So, when enjoying a social visit with some esteemed associates, an interesting moral question arouse today, to pirate or not to pirate? That is the question.
Sorry for the wordiness, I've been watching a little too much Shakespeare today, on media I purchased through a retailer. The quality was good enough to really suck me in. Which is my first point. Who really wants to pirate material when the quality is almost always diminished? Any one who goes through the trouble of ripping the content for pirating usually doesn't care what the other person gets, so the quality usually sucks for pirated downloads.
Unless your are part of a new and emerging group of pirates. The rent-it-once-and-watch-it-forever pirates. This group of pirates usually has a decent home computer, with a DVD, or even sometimes a Blu-Ray burner, and rips the disc straight off onto their computer. These pirates have brought high-quality content into the mix.
But this creates a terrible paradox. Because good content is so easy to get for free, yet good content is so expensive to produce, we are beginning to see a world where the quality of our media is deteriorating as our ability to view it is becoming more high tech, with higher quality, and faster speeds.

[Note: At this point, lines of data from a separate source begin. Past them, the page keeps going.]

Gut microbiome atlas model msp_0246: Nitrogen metabolism
Organism: Tyzzerella nexilis (metagenomic species pangenome msp_0246)
7 reactions.
The model file names no subsystems; reactions are grouped by the subsystem or pathway that their identifiers have in BiGG, VMH, KEGG or MetaCyc.

1. Carbonic acid hydro-lyase, EC 4.2.1.1
   H+ + H2CO3 ⇌ H2O + CO2  (cytosol)

2. Ammonia:(acceptor) oxidoreductase, EC 1.7.1.10, 1.7.99.1
   NADH + 2 H+ + Hydroxylamine → H2O + NAD + NH3  (cytosol)

3. Nitrile aminohydrolase, EC 3.5.5.1, 3.5.5.2, 3.5.5.5, 3.5.5.7
   2 H2O + R-CN ⇌ NH3 + Carboxylic acid  (cytosol)

4. ATP:carbamate phosphotransferase, EC 2.7.2.2
   ADP + Carbamoylphosphate → ATP + H+ + Carbamate  (cytosol)

5. reduced ferredoxin:dinitrogen oxidoreductase (ATP-hydrolysing), EC 1.18.6.1
   16 H2O + 16 ATP + N2 + 8 Reducedferredoxin ⇌ 16 ADP + 16 Phosphate + 2 NH3 + 6 H+ + 8 Oxidizedferredoxin + H2  (cytosol)

6. ammonium-hydroxide:NADP+ oxidoreductase, EC 1.7.1.4
   H2O + 3 NAD + NH4OH → 3 NADH + 3 H+ + Nitrite  (cytosol)

7. ethylnitronate:oxygen 2-oxidoreductase (nitrite-forming), EC 1.13.12.16
   O2 + FMNH2 + Ethylnitronate → H2O + FMN + Acetaldehyde + Nitrite  (cytosol)
Organism: Jejubacter calystegiae KSNA2, genome GCF_005671395.1 (Gammaproteobacteria); 17 of 25 orthologous groups of one pathway present.

- TssA, Type VI secretion system cap component TssA/VasJ/EvfE, contains ImpA_N domain (COG3515): FEM41_RS05875 (WP_138095103.1, 335 aa), FEM41_RS11425 (WP_138096090.1, 531 aa), FEM41_RS11450 (WP_138096095.1, 452 aa)
- TssB, Type VI secretion system sheath component TssB/VipA/Hcp2 (COG3516): FEM41_RS05880 (WP_138095104.1, 175 aa), FEM41_RS11320 (WP_138096075.1, 165 aa)
- TssC, Type VI secretion system sheath component TssC/VipB (COG3517): FEM41_RS05885 (WP_138095105.1, 500 aa), FEM41_RS11325 (WP_138096076.1, 515 aa)
- TssD, Type VI secretion system tube protein TssD/Hcp (COG3157): FEM41_RS02285 (WP_138094047.1, 159 aa), FEM41_RS05890 (WP_138095106.1, 160 aa), FEM41_RS06370 (WP_138095194.1, 160 aa), FEM41_RS08565 (WP_138095578.1, 160 aa), FEM41_RS11345 (WP_001007319.1, 163 aa), FEM41_RS13580 (WP_138096472.1, 161 aa), FEM41_RS15865 (WP_138097174.1, 163 aa), FEM41_RS17335 (WP_138097442.1, 159 aa), FEM41_RS18335 (WP_138097625.1, 160 aa), FEM41_RS18355 (WP_138097629.1, 161 aa), FEM41_RS20910 (WP_138098091.1, 163 aa)
- TssE, Type VI secretion system baseplate component TssE (COG3518): FEM41_RS05915 (WP_138095110.1, 189 aa), FEM41_RS11445 (WP_138096094.1, 150 aa)
- TssF, Type VI secretion system baseplate component TssF/VasA (COG3519): FEM41_RS05920 (WP_138095111.1, 623 aa), FEM41_RS11430 (WP_138096091.1, 584 aa)
- TssG, Type VI secretion system baseplate component TssG (COG3520): FEM41_RS05925 (WP_138095112.1, 351 aa), FEM41_RS11435 (WP_138096092.1, 362 aa)
- TssI, Type VI secretion system spike component VgrG/TssI (COG3501): FEM41_RS01870 (WP_138093887.1, 550 aa), FEM41_RS05940 (WP_138095115.1, 645 aa), FEM41_RS05945 (WP_138095116.1, 753 aa), FEM41_RS05955 (WP_138095118.1, 753 aa), FEM41_RS11355 (WP_138096081.1, 857 aa), FEM41_RS11375 (WP_196240482.1, 783 aa), FEM41_RS17615 (WP_138097491.1, 731 aa)
- TssJ, Type VI secretion system outer membrane lipoprotein TssJ/VasD/EvfM/SciN (COG3521): FEM41_RS05850 (WP_138095098.1, 165 aa), FEM41_RS11440 (WP_138096093.1, 177 aa)
- TssK, Type VI secretion system baseplate component TssK/ImpJ/VasE (COG3522): FEM41_RS05855 (WP_138095099.1, 447 aa), FEM41_RS11330 (WP_241666631.1, 434 aa)
- TssL, Type VI secretion system membrane component TssL/VasF/DotU (COG3455): FEM41_RS05860 (WP_138095100.1, 412 aa), FEM41_RS11335 (WP_138096078.1, 223 aa)
- TssM, Type VI secretion system membrane component TssM/ImcF/VasK (COG3523): FEM41_RS05865 (WP_138095101.1, 1209 aa), FEM41_RS11420 (WP_241666595.1, 1113 aa)
- Fha1, Type VI secretion system component, contains N-terminal FHA domain (COG3456): FEM41_RS05895 (WP_138095107.1, 624 aa)
- PAAR, Type VI secretion system tip component, contains N-terminal Pro-Ala-Ala-Arg (PAAR) domain (COG4104): FEM41_RS11465 (WP_138096098.1, 425 aa), FEM41_RS16135 (WP_138097223.1, 1402 aa)
- TagF, Type VI secretion system regulator TagF/ImpM/SciT (COG3913): FEM41_RS05870 (WP_138095102.1, 235 aa)
- TagJ, Type VI secretion system component TagJ/ImpE (COG4455): FEM41_RS05910 (WP_138095109.1, 271 aa)
- VasL, Type VI secretion system-associated protein VasL/EvfB (COG6041): FEM41_RS11450 (WP_138096095.1, 452 aa)
Not found in this genome: TssN (COG6047), TssO (COG6048), TagO (COG6040), Tai4 (COG6045), Tsi6 (COG6042), Tsi6 (COG6043), TsiV (COG6046), Tae4 (COG6044)

Pathway or system: Type VI secretion system.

So, now the real question is, do you support these efforts that undermine the quality of your own media experience? The original title of this post was going to be simply 'DRM', as that was what brought this up in my discussion with friends. But isn't it terrible that things have come to that? Where companies are so paranoid about people stealing content that they've gone off the deep end and locked everything down tighter than Fort Knox.
You know, there was a time when there was no DRM, and you could buy something on electronic media with out worrying about it. Now I'm not saying I fully support the big corporations in their endless zeal to take your money, sometimes even more than once for the same product, but I do understand how they want to get paid. A lot of people have worked hard to produce the things you watch and read and hear, and honestly, isn't that what pay people for, hard work? So, in this seemingly failing entertainment industry, maybe all we need is a little honesty, on the part of both parties. Unfortunately the only thing we can fix is ourselves, and hope that everyone else follows.